As they wandered off, I heard one say to the other: ‘We got second place today. Runner-up prize. Bommer’s right — better get the tea on.’

It was 1030 when the OC gathered us together for a chat. I’d seen him giving a couple of the lads a fatherly slap and a hug, and I knew we were all feeling it.

‘I’ve just had word that Davey Graham made it back to Camp Bastion alive,’ the OC announced. ‘He’s been badly shot up, and will be evacuated to the UK just as soon as that is possible. He’s in a very serious condition, and will need to be operated on. But we got him out of a massive enemy ambush, and we got him back to Camp Bastion. And for that, every man amongst you should feel justifiably proud.’

We drifted off, each trying to find our own little patch of personal space.
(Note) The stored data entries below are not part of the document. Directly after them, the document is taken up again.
AGORA2 Acinetobacter baumannii AB TG27343: Nucleotide salvage pathway
Organism: Acinetobacter baumannii AB TG27343
3 reactions and 2 genes.

1. Guanine Phosphoribosyltransferase (GUAPRT), EC 2.4.2.22, 2.4.2.7, 2.4.2.8
   Guanine + 5-Phospho-alpha-D-ribose 1-diphosphate => GMP + Diphosphate  (cytosol)
   Genes: B785_RS0114305

2. Hypoxanthine Phosphoribosyltransferase (Hypoxanthine) (HXPRT), EC 2.4.2.8
   Hypoxanthine + 5-Phospho-alpha-D-ribose 1-diphosphate => IMP + Diphosphate  (cytosol)
   Genes: B785_RS0114305

3. uracil phosphoribosyltransferase (UPPRT), EC 2.4.2.9
   5-Phospho-alpha-D-ribose 1-diphosphate + uracil => Diphosphate + UMP  (cytosol)
   Genes: unknown gene and B785_RS0109680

Not easy to do, in a mud-walled compound crammed full of fifty-odd soldiers. In spite of the OC’s words, we knew that we’d been smashed. The enemy had had the upper hand, and it was only the air, and a shedload of good luck, that had saved us.

I grabbed a brew before the rush, and headed for the stairs leading up to JTAC Central. I knew I could get some headspace up there. At the ammo-box staircase I got collared by the OC. He fixed me with a look, and for a second or two he said nothing.

Then: ‘Cheers, Bommer.’

That was all. Butsy was the type of bloke who didn’t give praise easily. But you knew from the expression in his eyes if he was happy or not, and by Christ his eyes had said it all. Cheers Bommer. That was enough for me.

Up on the roof I took a slurp of my brew. I’d ladled in the sugar to give me some energy. All I kept thinking was this: Please do not give me any more air. All I wanted to do was to get on the blower and speak to Nicola. Today was our wedding anniversary, and I’d not been able to wish her a happy anniversary.

Down below I could hear this thick Cockney voice going: ‘Fucking ’ell! Fucking ’ell!’ Over and over the same phrase, in turboclip mode. It was Andy, the press photographer. He and his reporter mate kept laughing and laughing. They’d been with 2 Platoon in the heart of the ambush, and they were fried.

‘Fucking ’ell,’ Andy kept repeating. ‘I can’t believe that’s what you guys go through every day. Fucking ’ell.’

‘You’re fucking lucky, lad,’ ‘Mortar’ Jim, 2 Platoon’s mortar-operator replied. ‘That’s the worst we’ve ever had it.’

I finished my brew, came down from the roof, and got on the satphone to Nicola. I wished her a happy wedding anniversary, and asked her what she was doing for the day. She told me she was having a nice meal with the nippers, Harry and Ella.

‘What’s your day been like?’ she asked me.

‘Well, nowt much’s been happening,’ I lied. ‘We’ve had a bit of a boring one.’

‘Paul, what’s wrong?’ she asked. ‘You don’t sound like you normally do. What’s wrong with you?’